The radio industry has been in quite an uproar in the past ten years or so. Out of the sight-lines of most people, there has been a real struggle involving traditional "terrestrial" radio (which comes to you directly through the air to an old-fashioned AP or FM radio), satellite radio, and Internet radio. Each has its advantages and drawbacks; terrestrial radio is free and has the advantage of being local in scope (paradoxically, some stations have switched to a syndicated format with no local programming, giving up their biggest trump card over the others); satellite radio is available pretty much wherever you are for a monthly subscription fee which never changes, and there are a zillion channels to choose from; Internet radio offers even more stations than satellite, with the added benefit of being highly customizable (like Pandora or Songza).

Each of the three also has its drawbacks (terrestrial radio has a limited range, statellite radio requires the purchase of expensive equipment and has an ongoing subscription cost, Internet radio can be expensive based on your bandwidth usage and can be glitchy if you have a slow connection). Terrestrial radio stations have tried to fight back by broadcasting online in addition to their on-the-air signal; my guess is that this strategy meets with some degree of success, because these days it's not easy to find a terrestrial station which doesn't also have an online stream. But I think terrestrial radio stations are not doing everything they can to make technology work to their advantage.

For example: one of my cars has a radio that can display the name of the song you're listening to as it plays... if the radio station's transmitter is broadcasting that information. I'm amazed at the number of stations that either don't provide that information at all, or just continuously broadcast the station's call letters and station motto. Come on, people! This tech has been in place for years now! You KNOW you have this information. You've got a computer logging every song that is played anyway, and even if you don't, in this era when any smartphone with Soundhound or Shazam or Midomi or any number of other apps can instantly identify a song based on just a few seconds randomly selected from the middle of the song, there's no reason to not automatically provide that information to your listeners. And you don't even have to burn airtime having your DJ say the title. It's just THERE.

But if the terrestrial stations really want to keep people from heading to Best Buy and picking up that Sirius or XM box, I think there are things they could invest in as an industry that might keep people in their court.

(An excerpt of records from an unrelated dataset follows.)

RNA biosynthesis > transcriptional regulation > NF-Y transcription factor complex > component NF-YA
Elaeis guineensis, MapMan bin assignment (PLAZA 5.0)

Identifier: 15.5.49.1
Parent terms: is a RNA biosynthesis > transcriptional regulation > NF-Y transcription factor complex

Genes assigned to this bin (11):
- p5.00_sc00004_p0287
- p5.00_sc00004_p0288
- p5.00_sc00036_p0096
- p5.00_sc00066_p0004
- p5.00_sc00133_p0044
- p5.00_sc00161_p0015
- p5.00_sc00247_p0008
- p5.00_sc00295_p0007
- p5.00_sc00483_p0001
- p5.00_sc00970_p0001
- p5.00_sc04126_p0001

I think every new automobile radio should have a GPS sensor in it. I don't think they should necessarily have navigation information built into them, but I think they should know where they are in the world. Why would this be useful in a radio? Because if you know where you are in the world, and you know what stations exist there, then you can provide a list of available stations to choose from. If there was a list that could be downloaded periodically, I'll bet people would go to the trouble to set it up. If you park your car in your garage and you have WiFi in your home, chances are your car could access that signal (maybe even using the car radio antenna!) and download. If you don't have a signal where you park but your cell phone has hotspot capability, you could use that to periodically update your list. Or you could park out in front of McDonald's or Starbuck's or somewhere else that has a free WiFi signal, and in a few seconds your list could be updated.

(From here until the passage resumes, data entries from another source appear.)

Pathway: Naphthalene degradation - Saccharomonospora xinjiangensis
KEGG pathway sacc00626
Organism: Saccharomonospora xinjiangensis (Prokaryotes > Bacteria > Actinomycetota > Saccharomonospora)
Class: Metabolism > Xenobiotics biodegradation and metabolism

Reactions:
1-Hydroxymethylnaphthalene => 1-Naphthaldehyde. 1-Hydroxymethylnaphthalene + NAD+ <=> 1-Naphthaldehyde + NADH + H+ (R06917, EC 1.1.1.1). Catalysed by alcohol dehydrogenase, propanol-preferring: adh1 (EYD13_12795), adh2 (EYD13_12880).
(2-Naphthyl)methanol => 2-Naphthaldehyde. (2-Naphthyl)methanol + NAD+ <=> 2-Naphthaldehyde + NADH + H+ (R06927, EC 1.1.1.1). Catalysed by alcohol dehydrogenase, propanol-preferring: adh1, adh2.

Or maybe there doesn't have to be a master list at all! It would be entirely possible for a radio, over time, to gauge the availability and strength of radio signals in places where the car goes, and build its own list over time. With digital memory as cheap as it is, you could store a great deal of information. Heck, it would even be possible to share that information with other radios nearby, so if you're sitting in a traffic jam or parking lot, your radio could be comparing notes with other radios about what frequencies are available where. You might find that you drive to a new place and your radio already knows what stations are there!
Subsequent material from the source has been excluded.